Extracted records |

*****

Operon: Methionine Biosynthesis Inactivation (SMP0002247, PW002315)

Organism: Escherichia coli
Category: Protein

Summary:
The methionine biosynthesis operon is a bicistronic operon consisting of metB and metL genes. This operon's transcription is activated by PhoP-Phosphorylated DNA-binding transcriptional dual regulator binding to a -20 bp site from the promoter. It is repressed by a MetJ-S-adenosylmethionine DNA-binding transcriptional repressor binding to either: -30.5, -38.5, -40.5, -46.5,-48.5 or -56.5

Reactions:
1. 2 Met repressor (metJ) + 2 S-Adenosylmethionine => MetJ-S-adenosylmethionine DNA-binding transcriptional repressor (metJ)

Proteins:
Met repressor (metJ, P0A8U6)

Metabolites:
S-Adenosylmethionine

*****

From the line containing "1. 2 Met repressor" to the final line of the data, repeat each line exactly. Include both ends.

TASK OUTPUT |
1. 2 Met repressor (metJ) + 2 S-Adenosylmethionine => MetJ-S-adenosylmethionine DNA-binding transcriptional repressor (metJ)

Proteins:
Met repressor (metJ, P0A8U6)

Metabolites:
S-Adenosylmethionine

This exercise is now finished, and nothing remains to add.